BOOK REVIEW

Name of the Book: The True Face of Islam
Author: Maulana Wahiduddin Khan
(compiled and edited by Raamish Siddiqui)
Published by: Harper Element, NOIDA
First Published: 2015
Pages : 222
ISBN: 978-93-6177-592-8
Reviewed by: Suleiman Khan

Over time, religious traditions come to be understood in multiple ways by those who claim to be their followers. This explains the proliferation of sects within every such tradition, each claiming to be the religion’s sole authentic representative. This interpretive diversity is not always simply a harmless intellectual phenomenon. Sometimes, it can be marshaled to fuel sectarian antagonisms, which can even take violent forms—as has happened down the centuries.

Like many other religions, Islam has been and continues to be, interpreted in diverse ways. Different Muslim sects and ideologues claim that their understandings of Islam represent the ‘true face’ of the faith. As there is no living human authority that can conclusively judge between these conflicting claims in a manner acceptable to all sides, one can only say, as traditional Muslim scholars wisely used to, that ‘God knows best’. This does not mean hopeless relativism, though. One could contend that interpretations of religion that reflect God’s attributes such as love, justice, wisdom, compassion and generosity, are truer than others, in that they reflect vital truths about God and goodness.

Maulana Wahiduddin Khan, the well-known New Delhi-based Islamic scholar, has for decades been engaged in promoting an understanding of Islam that reflects these values—an interpretation of the faith that is rooted in love, compassion, and commitment to universal peace and harmony. In this engaging book—a collection of 38 short essays on various aspects of Islam—the Maulana deals with numerous issues that are central to discussions about Islam today, issues such as Islamic teachings about relations between Muslims and people of other faiths, religious pluralism, madrasas and ‘modernization’, religious freedom and freedom of speech, Islam and politics, and Islamic norms about gender.

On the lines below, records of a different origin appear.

Organism: Homo sapiens
Source: miEAA, NPInter precursor

microRNAs (9):
- hsa-mir-6838
- hsa-mir-411
- hsa-mir-107
- hsa-mir-320a
- hsa-mir-216b
- hsa-mir-122
- hsa-mir-421
- hsa-mir-196a-2
- hsa-mir-206

microRNA set: TPD52
# decreased cellular FPP level

Organism: Schizosaccharomyces pombe
Source: PomBase single-locus phenotype annotations

A cell phenotype observed in the vegetative growth phase of the life cycle in which the amount of all-trans-farnesyl diphosphate (FPP) measured in a cell is lower than normal.

Genes whose perturbation gives this phenotype (1):
- hmg1 (3-hydroxy-3-methylglutaryl-CoA reductase Hmg1): hmg1-1 (partial_amino_acid_deletion, Not assayed or wild type, Substance quantification) PMID:23145048

Identifier: FYPO:0002322
Synonyms: decreased cellular 2-trans,6-trans-farnesyl diphosphate level; decreased cellular FPP level during vegetative growth; reduced cellular FPP level
Parent terms: is a decreased level of substance in cell during vegetative growth
# Postpiriform transition area, layers 2

Organism: Mus musculus
Source: Enrichr library Allen Brain Atlas
Set type: genes expressed above or below the brain average in a brain structure
Resource: http://www.brain-map.org/

Up-regulated or higher (301):
Ccdc59, Neurl3, Smoc1, Slc10a7, Cnga4, E2f3, Gstm2, Mip, Hoxc6, Smpd4, Cep152, Mdk, Gmpr2, Hoxd4, Ccdc54, Cd209a, Ccdc148, Clrn3, Atg10, Cox6b2, Elk1, Sass6, Pts, Asf1b, Zfp346,
Ssh1, Med20, Ubiad1, Rexo2, Mstn, Ptpn23, Rpusd4, Myrip, Sh3bp1, Tmc6, Hmbs, C4ORF26, Gstk1, Hipk4, Antxr2, Dtymk, Gpr61, Filip1, Vil1, Ntsr1, Prkcz, Htr4, Tlr1, Wdr72, Dnajb12,
Nlrp4e, Pibf1, Kctd14, Prpf39, Sp7, Anapc7, Eif2ak3, Arf6, Rgs3, C1ORF174, Ypel1, Rhpn1, Zbtb34, Vps37a, Gnpnat1, Itga2b, Ccdc39, Wdr18, Ly96, Angptl7, Fbxl6, Rnf130, Fgl1, Sun5, Nlrp5,
Nkain2, Cyba, Tpp1, Pold4, Man1b1, Ppp1r15b, Brdt, Luzp2, Atg12, Tas2r142-ps5, Rab43, Nvl, Irx6, Samd4b, Arsa, Pde11a, Mapk3, Sh3bp4, Kcnc4, Zbtb40, Gins4, Hesx1, Fsd2, Traf7, Sox12,
Gpr45, Crk, ZNF226, Slc35a4, Adgrl2, KIAA0020, Fstl3, Garin5a, Rfx7, Ankrd26, Hsh2d, Adgrg2, Pkig, Slc26a8, Clic5, Cbr1, Lhx2, Dcbld2, Gins3, Lima1, Riox2, Wwtr1, Shisal2b, Myo1h, Slc17a4,
Abtb1, Hic1, Heatr1, Ssr3, Cavin2, Krt28, Lhfpl1, Trh, Wdr33, Tgfb3, Abhd16a, Slc16a14, Trim56, Bccip, Uevld, Ipo13, Commd10, Npbwr1, Spata24, Lat2, ZNF280B, Ptprk, Lpar4, Aasdh, Txk,
Tapbp, Qtrt1, Plcz1, Bop1, Hspa14, Tmem247, Mrps33, Hsd3b1, Ptx3, Prdm10, Nectin1, Ocrl, Mapk14, Thra, Avpr1a, Yju2, Pitx2, Podnl1, Gpr156, Kctd4, Abhd14b, Cyp8b1, Sstr1, Mrpl44, Zc3h12a,
Mybph, Fam149b, Maco1, Rnd3, Slc19a2, Akirin1, Fuca2, Ddi2, Mfsd2a, Ptcra, Lars2, Sec16a, Mdc1, Acot12, Pde6d, Ccdc182, Slitrk5, Vangl2, Artn, Ucma, Scn4a, Pard3b, Six1, Tfpt, Ccdc70,
Pik3ap1, Lime1, Cln6, Nap1l4, Grpr, Stn1, Chek1, Ftsj3, Mapk7, Xpo7, Tarm1, Entr1, Dok2, Hsd17b13, Il20ra, C21ORF2, Rabep2, Zhx1, Dnajc16, Hsd3b7, Foxj3, Pth2r, Rnps1, Klhl14, Cetn3,
Ptpn6, Ccdc57, Mep1a, Cdkn2b, ZNF665, Mcrip2, Kansl1l, Stx11, Ush1c, Rpl3l, Barx2, C7ORF34, Atoh8, Slc25a35, Dap, Rps6kl1, Osbpl6, Pax9, Msc, A1cf, Sox6, Ppp1r9b, Slc9a4, Spag11b, Cdyl,
Ucp1, Rassf7, Yeats2, Tnni3, Dr1, Ptges3l, Rfx3, Fnbp4, Irgc, Efna1, Slc34a2, MORC2, Mdfic, Uimc1, Prelid2, Topors, Gpr85, Astl, Mkln1, Ffar2, Rps7, Rab19, Ebna1bp2, Btla, Snx24,
Hspa1l, Stk40, Dsc3, Patz1, Usp10, Cd68, Dmwd, Ankrd49, Marchf4, Ets1, Ctf1, Gpr62, Aipl1, Ralb, Ppox, Acvr2a, Myh3, Cables1, Cnih3, Zdhhc1, Pcdhb14, Hand1, Tas2r139, Scnn1a, Mamstr,
E2f2

Down-regulated or lower (300):
A4galt, Abcb10, Acbd3, Acrv1, Adgrb3, Ahcy, Ahnak, Aldh9a1, Alpi, Ambn, Ampd3, Ankmy1, Ankrd24, Ankrd55, Anxa5, Ap2a1, Arhgap19, Arhgef40, Arl3, Arrdc5, Aspa, Atad5, Awat2, Bcl6b, Bean1,
Bend3, Bsnd, C11ORF52, C11ORF65, C14ORF119, C1galt1c1, C1ORF50, C3ORF20, C9ORF152, Cacna2d2, Carmil1, Cbx3, Ccl11, Ccndbp1, Cct8, Cd82, Cdc37l1, Cdhr4, Ceacam19, Cenpf, Cenpo, Cep63, Chchd10, Chchd3, Ckap2l,
Ckb, CLCA4, Cldn11, Cldn22, Cldnd2, Cma1, Cmpk2, Copa, Cox7a1, Cpeb2, Cpsf1, Cryab, Csf1, CSHL1, Csrp1, Ctdsp2, Ctnna1, Cyp11a1, CYP4F8, Cyp51, Daam1, Dbr1, Ddr1, Ddx28, Ddx52,
Dennd4b, Dhrs13, Dnajc5b, Dnmt1, Dnmt3b, Dock11, Dpep2, Dynlt5, Endog, Enpp4, Ergic2, Fads6, FAM127A, Fam184a, Fbxo28, Fbxo33, Fchsd1, Fibp, Fitm1, Fndc5, Fnta, Foxr1, Frs3, Gab1, Gabrg3,
Gemin7, Glra1, Gnb3, Golgb1, Gsn, Gstz1, Hadhb, Hcn3, Hdac2, Higd1a, HIST2H3A, Htr2b, Iah1, Idh1, Idh2, Igf2bp1, Il15ra, Il5, Immp2l, Ints7, Iqsec3, Itgad, Itm2a, Kcnj10, KIAA1217,
Klk6, Kpna7, Kremen2, Ldb1, Lif, Lilrb4a, Lingo4, Lipa, Loxl4, Lpar1, Lpo, Lrrc10b, Lrrtm2, Lynx1, MAGEA11, Manba, Map2k6, Marchf3, Mast1, Mefv, MMP23B, Mobp, Mog, Morn2, Mrps11,
Ms4a3, Mag, Mxd3, Myo15a, Naa30, Nbas, Ncoa4, Ndufa1, Neurl2, Nfib, Nipal4, Nog, Nova1, Nr5a1, Nrip2, Nt5c3, Ntn4, Nup58, Opalin, Or1m1, OR3A3, Or4d5, Or4k2, Or6f1, Or8i2,
Ormdl1, Ovch2, Paqr6, Paqr7, Pbld1, Pcbd1, Pcdhb2, Pcyt1a, Pex13, Pex7, Pgap6, Pgm3, Phactr3, Phactr4, Pheta2, Pip4p2, Pknox1, Plcb4, Pld5, Plekhb1, Plin4, Plod1, Plp2, Pnma3, Pnpla5,
Ppie, Ppp1r14a, Ppp2r3a, Mbp, Prom1, Prpsap2, Psat1, Ptar1, Ptgds, Qdpr, Rab11a, Rab20, Rab31, Rab3il1, Rai1, Ranbp6, Rarres2, Rbl2, Rbm27, Rbms1, Rcan2, Rhbdd2, Rnaseh2c, Rpl14, Rpn2,
Rps14, S100a3, Scn7a, Scrn2, Scrt2, Septin7, Aig1, Sfswap, Shc1, Shd, Shroom4, Slc11a2, Slc12a3, Slc1a7, Slc25a15, Slc26a6, Slc28a3, Slc34a1, Slc35e1, Slc35e4, Slc37a2, Slc38a2, Slc44a1, Slc5a8, Slc6a2,
Slc9a8, Spag8, Spast, Spice1, Spopl, Stag2, Steap3, Sv2a, Tagln3, TAS2R10, TAS2R41, Tbx2, Tcp11x2, Tdrd1, Tent5a, Tfap4, Them5, Tmem239, Tmx3, Tnf, Tnfsf14, Tnn, Tomm20, Tor1b, Treml2,
Trex2, Trim50, TRIM6-TRIM34, Trim9, Trnt1, Tsc22d3, Tspan2, Ttc27, Ttyh2, Ube2u, Ugt8a, Uqcr10, Usp42, Usp54, Utf1, Vcl, Wdfy4, Zbtb49, Zfhx4, Zfp30, Zfp560, Zic3, ZNF251, ZNF444, Zswim2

There are also chapters on Sufism, the spiritual goal, the purpose of knowledge, and the role of Muslims in India. Much of the book is devoted to countering the claims of Islamist extremists on issues related to war and peace and the concept of jihad. The Maulana insists that terrorism, including the violence engaged in by self-styled jihadists, has no sanction at all in Islam and that it does not reflect the true Islamic understanding of jihad. In addition to rebutting, on the basis of Islamic arguments, the radicals’ hate-driven discourses about Islam, the Maulana highlights valuable Islamic scriptural teachings about peace and inter-community harmony.

One issue on which a reader can differ with Maulana is his understanding of the relationship between human beings and nature. In a chapter on Muslims and scientific education, he speaks of monotheism leading its adherents to look at nature not as something to be worshipped, but, rather, as ‘a thing to be exploited’, something ‘to be conquered’, an ‘object’ of ‘conquest’. This differs markedly from how many ecologicallysensitive religious scholars, monotheists among them (including several Muslims), perceive nature. To them—and rightly so—nature is a gift from God, not a thing to be worshipped, but, still, something to be respected, to be taken good care of by man and to be wisely and kindly harnessed. This reflects the understanding that man is God’s vicegerent on earth, charged with the responsibility of managing nature in the most caring, loving and responsible way—a vision of the mannature relationship that starkly contrasts with the belief that nature is something that man must conquer and exploit. This latter belief is a major factor for the environmental crisis that besets the world today.

Overall, however, this book excels as a valuable resource for an understanding of Islam that is rooted in the sources of the faith—the Quran and the practice of the Prophet Muhammad—and that is of considerable relevance in the contemporary context.